下鴨神社の舞殿で行われた「古典の日・世界遺産コンサート」に昨夜行く。
無常という名のシンフォニー
昨日のことはあきらめる。でも明日のことはあきらめない。
主催はNPO法人世界遺産コンサート
共催は古典の日推進委員会と方丈記800年委員会

横浜で会った小学校の同級生のおつれあいがこのコンサートの司会と朗読を担当するということをあの日、同級生から聞いてチケットを取ったのだ。

出演者は
東儀秀樹雅楽師、音楽家
辻村寿三郎(人形師)
ジョン・健・ヌッツォ声楽家
中井智弥 (URANUS/二十五絃箏 )
地元高校生
特別ゲスト/瀬戸内寂聴天台宗尼僧)

晴れた空に冴える十三夜の月、進むほどに重なる虫の音。気温も下がってきてより澄み渡ってくる。

朗読がこのイベントで大きな位置を占める。方丈記の朗読。まず「序」の一節を地元高校生。次に「安元の大火」、「養和の大飢饉」、「元暦の大地震」の各一節を田中智子さんが担当。

朗読の間に二十五絃琴演奏、歌唱、舞が入る。途中で寂聴さんの講話が入る。後半は演奏。

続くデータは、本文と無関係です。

# D-amino acid catabolic process

Organism: Candida tropicalis MYA-3404
Source: Gene Ontology annotations
Aspect: biological process
Evidence codes: IEA electronic annotation

The chemical reactions and pathways resulting in the breakdown of D-amino acids, the D-enantiomers of amino acids.

Genes annotated directly (1):
- CTRG_02569 (uncharacterized protein): acts upstream of or within, IEA

Identifier: GO:0019478
Synonyms: D-amino acid breakdown; D-amino acid catabolism; D-amino acid degradation
Parent terms: is a amino acid catabolic process; is a non-proteinogenic amino acid catabolic process
Transcription factor: RFX1 (Rfx1p)
Species: Saccharomyces cerevisiae
Database: TFLink, small-scale evidence

Targets (5):
- CYC1 (cytochrome c isoform 1): array technology/partial DNA sequence identification by hybridization,tag visualisation by enzyme assay [Yeastract]; PMID 24170807, 9741624, 16880382
- HUG1 (Hug1p): array technology/partial DNA sequence identification by hybridization,northern blot [Yeastract]; PMID 16107689, 20385592, 10490641, 24170807
- RNR2 (ribonucleotide-diphosphate reductase subunit RNR2): array technology/partial DNA sequence identification by hybridization,chromatin immunoprecipitation array,chromatin immunoprecipitation assay,northern blot,tag visualisation by enzyme assay,tag visualisation by fluorescence [Yeastract]; PMID 9741624, 12172964, 20385592, 16709784, 24170807, 16835445
- RNR3 (ribonucleotide-diphosphate reductase subunit RNR3): array technology/partial DNA sequence identification by hybridization,chromatin immunoprecipitation array,chromatin immunoprecipitation assay,northern blot,tag visualisation by enzyme assay [Yeastract]; PMID 16107689, 12399584, 9741624, 15343339, 20385592, 16880382 and 3 more
- RNR4 (ribonucleotide-diphosphate reductase subunit RNR4): array technology/partial DNA sequence identification by hybridization,chromatin immunoprecipitation array,chromatin immunoprecipitation assay,tag visualisation by enzyme assay [Yeastract]; PMID 12399584, 9741624, 15343339, 20385592, 16709784, 24170807 and 2 more
Steatoda grossa: curated Gene Ontology annotations
Source: UniProt-GOA
Evidence codes: ISS sequence or structural similarity

extracellular region (cellular component, GO:0005576)
- V9QFG9 (Alpha-latrotoxin associated low molecular weight protein SGV150-311): located in, ISS
- L7X8P2 (Alpha-latrotoxin-Sg1a): located in, ISS
- V9QFH8 (Alpha-latrotoxin associated low molecular weight protein 2): located in, ISS
- V9QER4 (Alpha-latrotoxin associated low molecular weight protein SGV242-280): located in, ISS
Gene list: deaminase activity
Species: Homo sapiens
Database: Harmonizome dataset GO Molecular Function Annotations 2023
Description: Catalysis of the removal of an amino group from a substrate, producing ammonia (NH3). (Gene Ontology, GO_0019239)
Link: http://amigo.geneontology.org/amigo/term/GO:0019239
Set type: molecular function
Association: gene-molecular function associations from curated gene annotations
Measurement: association by literature curation

Genes (21):
ADA, AICDA, RIDA, CDADC1, GNPDA1, APOBEC2, TADA2A, APOBEC3D, APOBEC3F, APOBEC3B, APOBEC3H, APOBEC3C, APOBEC3A, APOBEC3G, GNPDA2, ADARB2, CDA, APOBEC1, SLC25A16, MAPDA, LACC1
muscle cell ultrastructure variant
Caenorhabditis elegans, WormBase phenotype annotations

Animals display variations in the structure or organization of the components of the muscle, compared to that observed in control animals.

Identifier: WBPhenotype:0002131
Parent terms: is a muscle cell morphology variant

Genes whose perturbation gives this phenotype (3):
- unc-94 (Tropomodulin): (allele) WBPaper00032351
- unc-90: (allele) WB:WBVar00144019
- C06A5.13: (allele) WBPaper00032351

笙、篳篥(ひちりき)がどんなに朗々と伸びやかに秋の空に響き渡るか、驚嘆感嘆の中で聴いた。

つれあいに行くよと話したら「では、方丈記を読んでおくべきだ」という。ナルホドと思い、二人で何日かかけて声に出して読み進む。声に出して読むと名文であることが古典音痴の私にもわかる。

そして方丈記に書かれた大地震の状況は今の日本の東北大震災に重なり、慄然とする。清盛の時代に重なるので福原遷都のことも記載があり、そのことによってどんなに人々が疲弊したかに思いを巡らすこともできる。

そうやって臨んだコンサート、素晴らしかった。

東儀さんが堂々として舞台映えして話すことも重みがあり、こんな中身のある人だったのかと見直した。寂聴さんはもうお年、引退なさるときに来ているのではと思った。

NPO法人世界遺産コンサートを調べてみると東儀さんが深く関わっていることがわかった。

帰りは無常を実感。JRの人身事故で振り替え輸送。阪急で帰る。帰宅は12時に近かった。